Sanine fit grand plaisir à madame Polosov en réfutant les arguments de la jeune femme: «S'il discute, se dit-elle, c'est qu'il capitule ou capitulera. Il a mordu à l'hameçon, il s'assouplit, il perd de sa sauvagerie!…»
Elle répliquait, riait, convenait avec lui qu'il avait raison, restait absorbée, et tout à coup reprenait l'offensive… Et pendant ce temps leurs visages se rapprochèrent, et les yeux du jeune homme ne se détournaient plus des yeux de la jeune femme, qui erraient, se promenaient sur ses traits, et Sanine souriait en réponse, poliment, il est vrai, mais il souriait…
Elle était ravie de le voir discuter les questions abstraites, discourir de l'honneur dans les relations intimes, du devoir, de la sainteté de l'amour et du mariage… C'est un lieu commun: toutes ces abstractions sont bonnes et très bonnes pour le début, comme point de départ.
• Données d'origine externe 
Organism: Homo sapiens
Source: Enrichr library LINCS L1000 Chem Pert Consensus Sigs
Set type: genes differentially expressed after treatment with a drug or compound
Resource: https://maayanlab.cloud/sigcom-lincs/#/Download

Up-regulated or higher (244):
ABCA8 ABHD6 ADAMDEC1 ADAT1 ADGRG2 ADH1B ADIPOQ ADO AKR1B1 AKR7A2 ALDH1A2 ALDH7A1 ALDH9A1 ALOX15B ANXA10 ANXA4 ANXA6 APOD ARNT2 AZGP1 BEX1 BHLHE40 BPHL C7 CACNA2D2
CALCB CAPN2 CAV1 CBX5 CCDC86 CD320 CD36 CD52 CD81 CDC42 CDC42EP3 CDK18 CDKN2A CEACAM6 CEBPD CHD9 CITED1 CLIP3 COL4A6 CPB1 CPE CRABP1 CSAD CSRP1 CTBP2
CTSE CTSO CUX2 CXCL13 CXCL14 CXCL2 CXCL3 CYP26A1 CYP26B1 DAAM2 DAPK1 DCLK1 DDR2 DDX21 DEGS1 DENND5A DHFR DMBT1 DNAJA3 DNMT3A DPYSL2 DTL ECHDC3 EDIL3 ENPP2
EREG FASN FEN1 FGFR2 FUBP1 G0S2 G3BP1 GABBR1 GGT1 GINS1 GLG1 GNAI1 GPRC5B GUCY1A1 HEATR1 HK2 HMG20B HMGB2 HNRNPH1 IDO1 IGFBP5 IPO5 ISL1 ISYNA1 ITFG1
ITIH5 ITM2A ITM2B ITPR3 IVNS1ABP KCNJ16 KCNK3 LGALS1 LGALS2 LGALS3BP LIN28A LONP2 LOXL2 LPAR1 LPCAT1 LY6E LYN MCM3 MCM4 MCM6 MMD MPHOSPH8 MS4A1 MSN MTA1
MTR MYBL1 MYLK MYRF NANOG NDNF NEFH NKX2-2 NLRP2 NME3 NOC3L NOTCH2NLA NPIPB3 NPY1R NR2F1 NTRK2 NTS NUP85 NVL OPHN1 PAK1 PAPSS2 PBX1 PCNA PDGFD
PFKFB3 PFKL PFKP PGAM1 PGGHG PHC1 PIEZO2 PIP PJA1 PLAAT3 PLCXD1 PLIN2 PLXNB2 PMP22 PNMA2 PPP1R1A PRKCZ PRKDC PRUNE2 PSIP1 PTGDS PTGER3 QSOX1 RARRES2 RBM26
RBM34 RBPMS RGL1 RNASE1 RNF125 RPL10 S100PBP SALL2 SAMD4A SCD SCD5 SCGB2A2 SCUBE2 SDC4 SECISBP2 SELENOP SERPINA5 SETBP1 SH3BGRL SLC16A1 SLC27A2 SLC2A3 SLC38A1 SLC3A1 SLC5A6
SLC6A8 SMC1A SNX5 SOX11 SPARC SPINK2 SRC ST18 STAT6 STON1 SULT1C2 SUPT16H SUPV3L1 SYNPO SYT1 TENT4A TFF1 TGFBR3 TIMP1 TLN1 TLR4 TMEM47 TNC TNFAIP6 TNS3
TOX3 TRIB2 TRMT5 TSPAN13 TUBB2B TWIST1 TYMS UBE2G2 VCAM1 VCL VNN1 WLS WSB1 WT1 YME1L1 ZBTB20 ZFP36L1 ZNF532 ZNF589

Down-regulated or lower (248):
CCDC6, LRRC32, UBL3, KLK10, ID1, FGFBP1, VAMP8, MICAL2, WIPI1, CCN2, LSM5, DKK1, ABAT, ATP5MG, SLC19A2, HIVEP2, APOC2, RGS10, SPOCK1, PODXL, TPD52L1, PDLIM4, ASRGL1, CD9, EXPH5,
BPGM, MAN1A1, KRT15, DEFB1, GPX2, TXN, SPRR3, PON2, RGCC, MPP1, NDUFS3, MYB, KRT5, LAPTM4B, TGFA, SPRR1A, PRDX2, KRT23, CAVIN3, GTPBP8, HOMER1, APBB2, S1PR1, TOB1, RHCG,
PPP1R15A, SPATS2L, TSPAN6, B2M, OXA1L, RNF11, EIF5, HSPB1, DHRS7, SDC2, ASPN, CD59, PLAC8, MAGEA3, MCFD2, AGT, LIMS1, TBPL1, CDKN1A, SRGN, S100A10, GALNT3, MICA, EVI2A, ODAM,
FOXC1, IGFBP2, HSPA8, SELENBP1, SH3TC1, PDCD4, HTATIP2, MRPS16, SPON1, TPRKB, KRT6A, TRPS1, CYCS, HECA, CYTIP, HMGCS2, ADGRE5, REXO2, LYZ, MYO1B, PERP, MAGEA1, LAMP3, PTPRE, PTDSS1,
LEF1, KRT16, ISG20, CTNNAL1, ROCK2, MICB, MSX1, MT2A, TSPAN5, ALOX5, GPX7, UBE2S, AQP3, YPEL5, BMPR2, DCK, GIMAP4, TTR, CTSB, KRT13, SNCA, SLC43A3, PLAU, BGN, SRPRA,
CREB3L1, VAMP5, F2RL1, MXD4, PROM1, MT1HL1, MAL, FGFR4, E2F2, PEX11A, IL1R1, SLPI, TM6SF1, GAS6, SLC47A1, IFI27, NINJ2, AMACR, SC5D, BCL11A, INHBA, PFN2, TWSG1, S100A14, MFAP5,
SLC31A2, ARL5A, TM4SF1, CCNA1, CD53, TGFBI, CHPT1, ADAM15, SPAG1, CALB1, TPPP3, ZSCAN31, GNA15, SORL1, PKIA, IKZF1, HLA-B, HMOX1, DIO1, HIGD1A, STK38L, LTBP2, KLK8, ESRP1, ATP5MC3,
ITGA6, MT1F, MSLN, UBE2E3, PSME4, TXNDC9, LY75, DLK1, LCN2, PBK, DSG3, CASP4, GNAS, PTX3, TMEM243, MGAT4A, CKS2, TUBA4A, RUNX1, CD27, TACSTD2, ST14, TNFSF10, UCP2, EPCAM,
NQO1, POLR1D, CARMIL1, IFT20, HTRA1, MT1G, PRG2, RDH11, REEP5, LAMC1, MT1E, GGH, PCTP, EFEMP1, CD55, MT1H, DEPTOR, RTN1, TNFAIP3, CA12, GOT1, ID3, CLEC11A, RAB4A, GREB1,
SPHK1, MBOAT7, MUC16, SPRR2B, BAG3, TFRC, S100A2, APOH, AK1, CXCL8, NEU1, PTBP3, FDX1, RGS4, RAPGEF2, PPP1R2, WDR47, EHF, CAST, ANPEP, KLK11, MAGEA6, FZD6

Gene set: AZD-1981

Les hommes de l'intimité de Maria Nicolaevna assuraient que lorsque dans cet être vigoureux et fort pointaient la modestie, la tendresse et la pudeur virginale,—Dieu sait d'où ces vertus lui venaient—alors, oui alors seulement, les choses prenaient une tournure dangereuse.
L'entretien de Sanine et de Maria Nicolaevna prenait cette tournure fâcheuse.
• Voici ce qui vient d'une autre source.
Piracetam-2500 mg/kg in CMC-Rat-Brain-5d
Rattus norvegicus, Enrichr library DrugMatrix

Set type: genes differentially expressed in rat or human cells and tissues after a compound
Resource: https://ntp.niehs.nih.gov/drugmatrix/

Up-regulated or higher (325):
Abca2, Abcc1, Abi1, Acsl3, Acsl4, Acta2, Adhfe1, Auh, Alas1, Aldoc, Ankrd13c, Apc, Apod, Aqp4, Araf, Arf4, Arf5, Arhgap11a, Arid2, Arl5a, Armc8, Armcx2, Atad1, Atosa, Atp1a2,
Atp1a3, Atp2b1, Atp5mc1, Atp5mc2, Atp5mc3, Atp6v1a, Bcas1, C17h6orf62-ps1, C1qbp, Ca2, Cacna2d1, Cacna2d3, Calm3, Camk1, Canx, Ccdc12, Ccdc136, Ccdc47, Cd28, Cdip1, Cdv3l1, Cept1, Cert1, Cfl1, Chgb,
Chtopl1, Ckap5, Cldn11, Clk3, Cltc, Clu, Cnp, Comt, Coq9, Cox5a, Cspg5, Csrp1, Ctss, Cwc22, Cx3cl1, Cycs, Dab2ip, Ddx27, Dennd5a, Dlat, Dnaaf9, Dpysl4, Dusp7, Dync1i1, Dync1i2,
Ece1, Eif5b-ps1, Etnk1, Fabp7, Faim2, Fbxo2, Fbxw11, Fem1b, Fez1, Fkbp1a, Fkrp, Fth1, G3bp2, Gabbr1, Gabrb2, Gabrb3, Gap43, Gda, Gdi2, Git1, Gja1, Glcci1, Glod5, Gls2, Gnai1,
Gnao1, Gpm6b, Gpr21, Gprc5b, Gria2, Grm3, Grm5, Gstm1, Gstp1, Hadhb, Hcrt, Hipk1, Hmga2, Hmgcs1, Hnrnpa1, Hnrnpk, Hnrnpm, Hp1bp3, Hpca, Hpcal4, Hprt1, Hr, Hspa13, Hspa5, Hspe1,
Htr2c, Htr4, Iars1, Igfbp5, Igsf11, Ik, Impact, Inpp4a, Inpp5f, Insig2, Irf2bpl, Itih3, Itm2c, Kalrn, Kcnab1, Kcnb1, Kcnk3, Kif21a, Klc1, Klhl7, L1cam, Ldhal1, Ldhb, Lin7b, LOC690109,
Macroh2a1, Mag, Mal2, Map1a, Map2k1, Map3k12, Map4k3, Mapk1, Marchf6, Mast3, Mast4, Mbp, Mfn2, Mobp, Mrps31, Msmo1, Mtmr6, Myh9, Ncald, Ndel1, Ndfip1, Ndrg4, Ndufa5, Nedd4, Nek7,
Nfib, Nipsnap1, Npm1, Nptn, Npy, Nrbp2, Nsf, Nup153, Nus1, Ogt, Opcml, Pabir1, Pde10a, Pdpk1, Pecr, Peds1, Penk, Pfkm, Pgam1, Pgk1, Pgm2l1, Pgrmc1, Pi4ka, Pianp, Plcb1,
Plekha1, Plekhb2, Ppm1a, Ppm1b, Ppp1cb, Ppp1cc, Ppp1r1b, Ppp1r9b, Ppp2ca, Ppp2cb, Ppp2r1b, Ppp2r5e, Ppp3cb, Ppp3r1, Prps1, Psma1, Psma5, Rab11a, Rab11b, Rab2b, Rab5a, Rab6a, Rab6b, Rap1gap, Rapgef4,
Rbm10, Rbm39, Rcan2, Rgs4, Rheb, Rnasek, Rnf112, Rnf26, Rnf5, Rpl10, Rpl39, Rps11, Rpsa, Rtn1, Rtn4, S100b, Scd2, Scg5, Scn1a, Scn1b, Scp2, Sec11a, Selenop, Selenow, Sema6d,
Serpini1, Sh3gl2, Shank3, Slain2, Slc12a2, Slc12a5, Slc25a3, Slc30a4, Slc38a2, Slc6a1, Slc6a15, Slc9a6, Sltm, Slu7, Smad5, Smim48, Smim7, Snap91, Sncb, Snrnp27, Snrpel1, Snw1, Sod2, Spag9, Sparc,
Spred2, Sptbn1, Srp72, Srsf11, Srsf5, Stmn1, Strn4, Sulf2, Sult4a1, Sv2b, Syt11, Syt4, Tbce, Tgoln2, Thada, Thap12, Thra, Tjp1, Tmed2, Tmem178a, Tmem223, Tp53i11, Tpp2, Trappc2, Trim2,
Trim32, Tsc22d1, Tspyl4, Ttc19, Ttyh3, Tuba1b, Txn1, Txnip, Ube2b, Ubqln1, Uso1, Usp14, Vapa, Vdac3, Vsnl1, Wbp2, Wdr13, Wdr18, Yaf2, Ywhah, Zfp180, Zfp280d, Zfp36l1, Zfp91, Zwint

Down-regulated or lower (275):
Abtb2, Actr10, Adora3, Akap17a, Akr1a1, Alkbh3, Amfr, Anapc11, Anapc5, Ank2, Ankmy2, Ankrd10, Anp32e, Apoe, Apoo, Arhgap21, Arl2bp, Arl6ip5, Atp1b1, Atp5f1a, Atp5f1c, Atp6ap2, Atp6v0b, Atp6v0e2, Atp6v1c1,
B3galnt1, Babam2, Bach1, Banf1, Bhlhe41, Bnip3l, Brpf1, Btbd1, Bud31, C18h18orf32, C1galt1c1, Cabp1, Calm2, Camk2b, Camk2n1, Cbln1, Cbx6, Chd7, Chmp5, Chst2, Ciao2b, Cldnd1, Clk4, Cnrip1, Cops4,
Cops6, Cops9, Cox14, Cox7a2l, Cox7b, Cryab, Crym, Ctsf, Cxxc5, Dbndd2, Dcaf5, Ddn, Dgcr6, Dynlt3, Eef1b2, Eef1g, Eif3g, Eif4a1, Eif4g2, Elavl3, Elfn2, Emc10, Emc2, Entrep3, Epn2,
Exosc5, Fam107a, Fam120a, Fam98a, Fbxo11, Fcf1, Fcna, Fos, Gadd45gip1, Gars1, Gbe1, Get4, Glrx3, Glul, Gng13, Gnpat, Golga7, Gpcpd1, Gpm6a, Gpx8, H1f0, Habp4, Hbs1l, Hdgfl2, Hmgn3,
Hsbp1, Hspb6, Ibsp, Il16, Ipo13, Itga7, Kgd4, Kifap3, Klf7, Kmt2b, L3mbtl2, Lamp1, Lamtor4, Laptm4b, Map1b, Mapk8ip1, Marcks, Mat2b, Meg3, Mettl3, Mgat3, Micos10, Mmd2, Mmp14, Mpp1,
Mrpl16, Mrpl27, Mrpl28, Mrpl30, Mrpl41, Mrpl42, Mrps33, Mrps35, Naa60, Ncdn, Ndrg1, Ndufa3, Ndufb11, Ndufb5, Ndufb7, Ndufb8, Ndufs2, Ndufs7, Nek9, Neurod1, Ngrn, Nisch, Nit1, Nlgn2, Nme2,
Nrep, Nudt3, Otud4, Pacc1, Pan3, Park7, Pcbp4, Pccb, Pcsk1n, Pde4dip, Pfdn1, Pgbd5, Pgls, Phb2, Phldb1, Phpt1, Phyhip, Pip4p1, Pitpnb, Pkig, Plcg1, Plpp3, Pmvk, Polr2i, Ppp3ca,
Prdx1, Prickle1, Prph, Prrt1, Psma6, Psmb7, Psmd13, Psmd4, Ptdss1, Ptgds, Plp1, Ptpn11, Pts, Puf60, Purg, Rad23b, Raly, Ran, Rbis, Rbm4b, Reln, Retsat, Rexo2, RGD1561181, RGD1563521,
Rgs2, Rnase4, Rnf10, Rpl12, Rpl21, Rpl23, Rpl29, Rpl32, Rpl6, Rps10, Rps15, Rps17, Rps19, Rps20, Rps3a, Rps8, S100a13, S100a16, Samm50, Sar1b, Sars1, Sdhb, Selenof, Selenom, Septin4,
Sert1, Sf3b2, Sh3bgrl3, Smap2, Sms, Son, Sparcl1, Spsb1, Srrm2, Stag1, Stim2, Stmn2, Strip1, Stx1b, Sugp2, Tacr1, Tbca, Tcf4, Tcp1, Thpol1, Tigar, Timm10, Timm13, Tle5, Tmcc2,
Tmem14c, Tmem38a, Tmem59l, Tmem80, Tprg1l, Trim3, Tspan3, Ttyh1, Tubb4b, Txndc15, Tyro3, Uba2, Ubl3, Uqcc2, Uqcrh, Vdac2, Washc2c, Wbp1l, Wdr83os, Wscd1, Yipf5, Ythdf1, Ywhag, Zc3h15-ps3, Zfand6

Il aurait ressenti un grand mépris de soi, s'il avait pu un moment se concentrer en lui-même, mais il n'eut le loisir ni de se concentrer, ni de se juger.
Maria Nicolaevna ne perdait pas non plus son temps.
Et tout cela, parce qu'elle trouvait Sanine très bien! Involontairement on se dit: «comment savoir de quoi peut dépendre notre perte ou notre salut.»
Enfin, la pièce finit! Maria Nicolaevna pria Sanine de lui mettre son châle, et resta immobile pendant qu'il enveloppait dans les plis mœlleux du cachemire des épaules vraiment royales. Elle prit le bras du jeune homme et laissa presque échapper un cri: derrière la porte de la loge se tenait, avec un air de revenant, Daenhoff, et par-dessus son dos le vilain museau du critique de Wiesbaden guettait la sortie de Maria Nicolaevna. Le visage huileux de «l'homme de lettres» rayonna de malice.
—Me permettez-vous, madame, de faire avancer votre voiture? demanda le jeune officier à madame Polosov, avec un tremblement de colère mal dissimulée dans la voix.